### WHAT YOU HAVE TO DO
From the first line of the data below through the line holding "Source: Rummagene, which", write out each line exactly as it stands.

### DATASET SECTION
Paper: PMC11089778
Source: Rummagene, which extracts columns of genes from supplementary tables. Genes are given as human symbols even where the study used another organism, and not in the table's order.

Column: 13075_2024_3327_MOESM1_ESM.xlsx-Supplementary_Table_4-Supplementary_Table_4_Stratified_genes_based_on_the_criteria_discussed_in_the_manuscript
Genes (985): H2BC8 PIM1 CAV2 CLU NEU1 MAPK11 SLC29A1 CEBPD ALDH3B1 PEAK3 TXN RAB5IF TOR1B GPX1 NRM CD63 LAP3 HEMGN APOBEC3A PARP14 STX3 GCNT2 SMTNL1 CEBPA BST1 LTBP1 LTBR NT5C3A TRIB3 SAMD9 ABLIM3 APOL1 NKIRAS2 EIF2AK2 PSTPIP2 E2F1 NPDC1 LRRC61 CD14 GPBAR1 RAB38 AGPAT2 HPD CD24 HOXB7 TACSTD2 H2BC4 RRAS SMC2 PADI2 MACIR KCNG2 BLVRA VWF CHCHD10 DUSP3 FTL GAA PLP2 GBA1 LRR1 GNA15 PEAR1 SLC22A4 CMTM5 ERG DMTN ABCA1 TESC PLXNB3 TIMP2 STRADB H4C8 DCTPP1 WSB2 ICAM5 PF4V1 REXO5 PTTG1 ADAM15 SCO2 IL18 SRM EMILIN1 ECH1 CST3 CABLES1 DYNC2I2 ELANE KDELR2 PSMB3 LPAR3 TFDP1 LDHA FADS2 PRSS36 FRRS1 AHSP H2BC21 RAB3IL1 RAPGEF3 ABTB2 COPE GYPC NRGN TLN1 HMOX1 ORM1 SEC24D OSBP2 PARP9 GALK1 CARM1 C19orf38 PAQR4 GPRIN1 FEN1 PI4K2B MRPS12 FLVCR2 SPI1 HROB IL17RA TAP1 DNTTIP1 TGFB1I1 DTX3L SCN1B PGAM1 ATF5 CDC42EP1 H1-10 ATP2C2 SPTA1 PLD3 ADISSP ASCL2 HYAL3 C5AR2 PGRMC1 CITED4 FNDC10 TXNDC11 PKHD1L1 MSRB2 PTCRA LAMP3 BLVRB RBX1 ETV7 MNDA LMTK1 HMGB3 SSR4 THBD TMEM102 ATP5F1D PBX1 RTCB CREB5 ACSL1 HM13 SLC68A1 HSP90B1 RHOG SIGLEC5 RNF152 CHPT1 CYSLTR1 PYCR3 BPGM GBGT1 SKA2 MANSC1 AGRN MEIS1 GBP4 CMPK2 SEC14L5 SNCA PRR11 KDELR1 TCF19 CLIC1 SUCNR1 FHL2 OPLAH LIF LAYN TTC7B CKAP4 MPP1 KANK2 RNF175 RNF135 PRKAR2B VEPH1 MCM6 TYMP RGS19 BEND7 SLC38A10 CDCA7 MGLL PDLIM1 TGM2 PCSK6 CHST15 FSTL1 TUBB1 CC2D2B PLIN3 OAF RBP7 BMP6 SLC16A1 WASF1 VNN1 PKM DYSF XK MRPL12 PML ARHGEF17 TMEM178B GSN ST6GALNAC4 HMBS AQP9 CHPF ZNF213 PAICS CEACAM8 LGALSL DGAT2 SLC6A9 FHL3 FKBPL WDR76 CLTA DEFA3 CENPN TIMP1 NMI LRRC4 CRLS1 SLC36A1 PLXNC1 ITPKC MAP1LC3A ZNF524 GLMP H2BC15 RILP CHST13 PHOSPHO1 NCF4 SLC39A3 SERINC2 CALCRL LAG3 CTSA GCA ATP13A1 IFIT3 EZH2 CDC42EP3 TNFSF13B ADA2 PCYT1B MTHFD1L SPARC SDC4 VCAN TBXA2R BSG NCF1 TNNT1 UBTD1 GRB10 OAZ1 ISG20 CTSB HBA1 BPI LILRB2 TNFRSF4 ICA1 NQO1 IFI44 PADI4 LILRA2 CEBPB TLR5 VSTM1 TMCC2 RNASE6 HBB MAP2K3 DNA2 CDKN1A PDIA6 EGF H2BC18 FFAR2 TBC1D10B SLC35F2 SLC66A2 PSD3 B3GNT9 IFNGR2 JDP2 KIAA2013 APOBEC3C SMIM5 GMPR NOP10 PHKA1 MUC1 BCL3 TMOD1 ARG1 GRINA DRC8 MRPL28 SLC44A1 PRAM1 ADM PCNA GNB4 VAMP5 AKAP19 DNASE2 BCL2L1 PNPLA1 IFI27 LAMTOR1 HRH2 MOV10 VTA1 THRB GUK1 SLC1A4 C5AR1 SERPINB10 HELLS CCDC88A ALPK1 PLS3 ESAM CHI3L2 DCAF12 MRPS18B GSTO1 RAB32 CYP4F3 ABCG2 STEAP4 FBN1 ARHGAP11A MYLK SLC11A1 SLCO5A1 IL1RN IFITM1 DLEU7 RBM47 SBNO2 IRS1 LY6E ACP3 IFITM3 SERPING1 PLB1 GLRX5 PLA2G15 PCLAF NT5M LRRC20 RHBDD3 ADM2 PYCARD CLPTM1L KCNMA1 TLR4 ISOC2 PLBD2 CYFIP1 PTAFR FPR1 PPBP NICOL1 VWCE ABCD1 NECTIN2 NAPRT ANKRD33B S100P GATA1 FES SELL F5 HELZ2 ANG CDK14 BRIP1 VDR MS4A4E PNP PRRG4 LTF AGTRAP SPINT1 RNF208 IMPDH1 CDC25C MS4A3 SH3TC2 PLA2G4C KIF18A NLRP12 CLEC11A MED16 SLC4A11 ZBP1 PIP4P2 EVC CAPN1 SECTM1 EGFL7 FOSL1 NCAPG2 ASGR1 SHKBP1 COMT H2BC17 MAFB MYEOV MICU1 ADAR GLT1D1 TCEAL9 ZNF683 AZU1 AGPAT1 PRPS2 KIF7 SYK PEF1 UBE2J1 TSPAN9 ATP8B4 JAK2 NCF2 S100A6 IFITM2 FHDC1 RAP1GAP SLC4A1 PCK2 BCAT1 CPNE2 RUNDC3A NPL WNT11 B4GALT5 LRG1 RAB10 LXN RHOBTB1 CREG1 SPOCK1 PSMA8 STMN1 FUT7 MT2A PLIN5 LRP3 MOSPD2 CLDN5 GPD2 CCNE1 ID1 MSR1 MX1 SDF2L1 FRAT2 UBE2S NAPA SELENBP1 UQCR10 MMP17 SYTL4 CRACR2B NDST1 COX6A1 IFIT1B OXTR TMEM208 GNB2 DOK3 CIMAP1B TRIM69 PARP12 DOCK4 SEC24A RGS18 RPN1 SAMD14 LRRN1 KPNA2 SLC35F6 ITGB2 PUDP FAR2 AP5B1 SIL1 SH3BGRL3 PGAP1 MIMS2 SHC2 TOLLIP RBPMS2 H2AC6 GPR27 IGFBP2 NUDT2 WDR62 SPHK1 SPTB CEP19 AQP10 H1-2 HBA2 PLK4 SLC25A39 STOM DUSP23 OR2W3 HMGB2 SLC16A3 VASP FCER1G RASGRP3 XBP1 SEC11C H2AC11 NIBAN2 PLCD3 SELP ATP6V0A1 GNS HIGD1A STAT1 TNS1 EEF1AKMT4 WDR18 HBM ISG15 SLC19A1 TOX2 PROSER2 MEFV ZYX PHGDH ANK1 GBP1 PYGL LYL1 BRCA1 PIM2 TUBB TMEM101 RNF24 NRL SCAND1 ITGB5 LOXHD1 PDGFRB RPL26L1 PROS1 RECQL4 DEFA4 CTNNAL1 DACH1 TLR2 CD109 ACRBP ROPN1L CDA UNC93B1 LIPA SPOCD1 IFIT1 DAB2 CEACAM4 GAS2L1 OAS3 NHSL3 GAPDH H2BC11 IL27 CEACAM1 H2AC25 LGALS3 YPEL4 ITGAM BRCA2 B4GALT2 ATP6V0D1 ISL2 PARD3 TRIM22 FBXL8 GP9 CTF1 IFIH1 PIWIL4 LGALS12 TPST1 MTFR2 WDHD1 H2BC12 ITGA1 ARF4 FANCI MYD88 H2AJ EPOP TMEM40 QPCT GLB1 TRIM10 PHLDA2 NPRL3 PLSCR1 GADD45A ACTG1 ST3GAL6 YBX3 ECHDC3 ZNRF1 MYL4 RNF10 S100A11 MSRB1 BAK1 SOCS3 INHBA SLC48A1 PPDPF RGL3 CR1 DCLRE1A ATOSB H3C10 P2RY12 FAXDC2 IGFBP7 SP110 ACSS3 FAM13A RGS6 TNIP1 LILRA5 TFEC ENO1 SLC39A11 ACTB GALNT14 HLX COX5A NAA38 MGAM SLC38A5 CRMP1 CDK18 SRGN TBC1D8B PTGS1 FKBP8 CAPZA1 ATP6V1A PRDX5 MYO10 IDH2 TMEM44 SHISA5 PNPT1 MMP25 IRF7 ZNF462 ARHGAP18 CD82 DDX60 ANO10 EVI2B CDKN2A GADD45G G6PD TRIM58 CDKN2C MROH6 ZDHHC12 SAC3D1 ADAMTSL4 DCPS PHC2 UQCRC1 OLR1 ACOT7 TAL1 ECT2 ALAS2 CEACAM6 CA1 SMOX YWHAH MAPK14 BAMBI SIRPA SLC27A2 PIP5K1B TTYH3 DLGAP1 SLPI OR52K1 MYL9 SH2B2 BCL2L15 TCN1 PARP10 TSPO ANXA2 RSAD2 TLR1 SEMA4A APOBEC3H HERC5 GCH1 CRISP3 CYP2J2 LSM2 SLC67A1 PLEK2 BRI3 SERPINE1 CPXM1 MSRB3 CLEC4D HCK CCDC85B ARSB APOBEC3B SIGLEC1 CLEC1B PLTP H2AX FCAR SMIM1 FBXO6 GMDS CLEC12B PTGIR F12 PRRT4 HSPA6 GUCY1B1 ITGB3 TKT VAT1 LCN2 EMILIN2 NTNG2 FAH PRRG1 GMNN CHEK1 UBE2L6 GCAT RIN1 SLC6A8 TRIM6 SEPTIN4 ADAP1 MPG SIRPB1 F2RL3 BCL6 NUP37 HPDL ABCA13 GNG8 HMGA1 STRIP2 STIL NDUFAF3 SCCPDH HDGF CFD CNP TMEM140 CD70 GNG11 CDT1 ALOX5 PSAP HSH2D IFI16 SLC25A37 AP2S1 TMEM187 DPYSL2 SACK1D ITGA2B CEP15 MX2 LAPTM4B CYSTM1 CHIT1 RRP12 GYG1 OASL SQOR TNFRSF1A CHI3L1 GADD45GIP1 SLC26A8 TALDO1 CACNA1A SERPINB1 FSCN1 CTTN OLFM4 HBQ1 HCFC1R1 LRRC32 PGD DHX58 CARMIL3 ELOVL7 SMIM24 PLEKHO2 LILRB5 PARPBP NADK DNM1 XRCC4 UBXN6 KCNJ15 HERC6 CA2 ZC3HAV1L FRMD3 KREMEN1 SLC1A5 MAFG DNMT3B SASH1 GFI1B CORO1C PTPRF H2AC20 SPATS2 VARS1 TLCD4 KIAA1958 TRAFD1 DACT1 ELL2 CTSD IGFBP4 WDFY3 GPNMB PLD1 CRAT MPIG6B TREML2 PCSK1N ZNF467 HAVCR2 CENPU CDC42BPA SERPINA1 QSOX1 EPB42 MPV17L2 CHAF1B RASGRP4 PGLYRP1 SSTR3 RBBP8 ZDHHC19 YWHAE CASP7 HSD3B7 ADGRG3 BASP1 IRF5 LILRA6 CEACAM3 ANXA3 B3GNT8 MTHFD2 CCDC150 CFL1 SP100 RGL4 KIAA0930 PDLIM7 RTN2 SMIM3 ITFG1 P2RX1 MMP9 ANPEP R3HDM4 TNFAIP6 H2BC5 MFSD2B LY96 LPCAT2 BCKDK COX8A CLIC4 PANX2 HBD ALOX5AP GLUL MRPL23 TFE3 ADIPOR1 RRM1 CDC34 EPSTI1 TRIM25 GP6 TPP1 FERMT3 RELB OSCAR TREML1 VMP1 NFE2 DYNLT5 CYBB PDCD1LG2 SCARB2 IL1R2 LRRC25 IGF2BP3 PDCD1 FOXP3 EXOC3L1 ADAM9 LGALS9 KLF1 LDLR PTPA SMC4 IL15RA MARCHF2 APOE IFI44L RHOB CTDSPL JSRP1 MAD2L1 MPDU1 RRAGD TST IFIT2 GYS1 SPATS2L ARHGAP6 TMEM158 NDC80 FIBP H2AC8 TRIM14 ZCCHC2 DDX60L H2BC9 BATF2 NUCB1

### WRITTEN SOLUTION
Paper: PMC11089778
Source: Rummagene, which extracts columns of genes from supplementary tables. Genes are given as human symbols even where the study used another organism, and not in the table's order.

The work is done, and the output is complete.